Stored data:
[Start of section]
# lysosome organization

Organism: Candida parapsilosis CDC317
Source: Gene Ontology annotations
Aspect: biological process
Evidence codes: IEA electronic annotation

A process that is carried out at the cellular level which results in the assembly, arrangement of constituent parts, or disassembly of a lysosome. A lysosome is a cytoplasmic, membrane-bounded organelle that is found in most animal cells and that contains a variety of hydrolases.

Genes annotated directly (1):
- CPAR2_212950 (uncharacterized protein): acts upstream of or within, IEA

Identifier: GO:0007040
Synonyms: lysosome organisation
Parent terms: is a lytic vacuole organization
Ift38, Rab5b, Sil1, Scai, Ncaph, Trappc13, Rbbp9, Tmed7, Scp2, Ctdsp2, Rock2, Dhx33, 1110065P20Rik, Chrac1, Dffb, Zfp169, Trim28, Fam76a, Esrra, Prpf31, Zfp1, Plekhj1, Ptk2b, Cenpk, Trim35, Trir,
Cdc37, 4930502E09Rik, Trmu, Ccndbp1, Mrps10, Gm5475, Grk6, Abi1, Nt5c3, Usp38, Arhgap26, AK010878, Mir5133, Mis18a, Clns1a, Mzt2, Ptpn2, Zfp574, Usp28, Zkscan3, Pdcd7, Tmed9, Pdk2, Ppih, Cox20,
Gfus, Itpa, Zbed4, Unc93b1, Snapc1, Macroh2a1, Phf14, Armc7, Cyp4f41-ps, Pigyl, Dhdds, Actr1b, Faap100, Psma6, 2310033P09Rik, Pglyrp2, Zfc3h1, Sf3a1, Fbxl18, Snrk, Atox1, Rps19bp1, Lsm7, Mrpl14, Tmem184b,
Rev3l, Stmn1, Ikbke, Ccar2, Xrcc1, Frs3, Edc4, Rab21, Ddx23, Bcap31, Kdelr2, Kdm5b, Lyrm2, Dlec1, Gpn1, Vmn2r29, Drap1, Zfp653, Rdh14, Timm44, Rps8, Atp6v1h, Smarca5, Cenpi, Lsg1,
Manf, Capns1, Mfn1, Smu1, Actr6, Ptpa, 9330151L19Rik, Entpd5, Spg11, Fam3a, Herc4, Zcchc10, Nit1, Klhl18, Rad50, Ccdc32, Cpsf1, Gmnn, Dnajc30, Haus5, Bltp1, Incenp, Rnf103, Flii, Ppp2r5e,
Ddx41, Nicn1, Tmem160, Snhg20, Enpp4, Anapc13, Mettl25, Zfp346, Zfp90, Zfp335, Cpsf4, Mims1, Acsf3, Mau2, 2900060B14Rik, Cops9, Cbll1, Iqgap3, Rbm18, Zmym1, Napg, Hdhd5, Rwdd4a, Wasf2, Tsen2,
AW011738, Supt16, Noazfp, Rae1, Rrs1, Fktn, Spef1, Prpf4b, Pet100, Fis1, Mogs, Vwa5a, Shkbp1, Ppp4r3b, Rpa2, Slc7a6, Trmt10b, 1700096K18Rik, Slc30a5, Hsd17b8, Vps37a, Taf8, Zfp974, Slc35a2, Was,
Bacc1, Haus8, Kif3b, Rab26os, Ier3, Pus3, Phrf1, Pex7, Kxd1, Zfand2a, Katnal1, Zfp456, Actg1, Higd2a, Hps6, Esf1, Rec114, Anapc5, 8430429K09Rik, Hsp90ab1, Tmem218, Gemin7, Cpt2, Spata2, Atl2,
Ppp1r16a, Chchd5, Pitpna, Ranbp3, Pdap1, Tfdp2, Rtraf, Ndufb6, Rad54l2, Dnm2, Uba52, Pisd-ps2, Gm14326, Ranbp10, Psmb7, Arsk, Smc3, Arl5b, Jmjd8, Amz2, Dtl, Bola3, Plbd2, Dnajc17, Cox6b1,
2810013P06Rik, Mydgf, Strn, Dennd6b, Sbno2, Klhl11, Zfp316, Pim3, Rcbtb1, Cep78, Mrps16, Psmd3, Tut1, Nrf1, Coasy, Tmed4, Exosc6, Nop2, Trmt5, Map2k3, Glod4, Tomm7, Srrm1

Set: HCFC1 MEL cell line mm9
[End of section]
What to work on: What is needed is an exact copy of the entries from their first line down to the line with "Evidence codes: IEA electronic annotation", that line included, and nothing beyond it.

Task response:
# lysosome organization

Organism: Candida parapsilosis CDC317
Source: Gene Ontology annotations
Aspect: biological process
Evidence codes: IEA electronic annotation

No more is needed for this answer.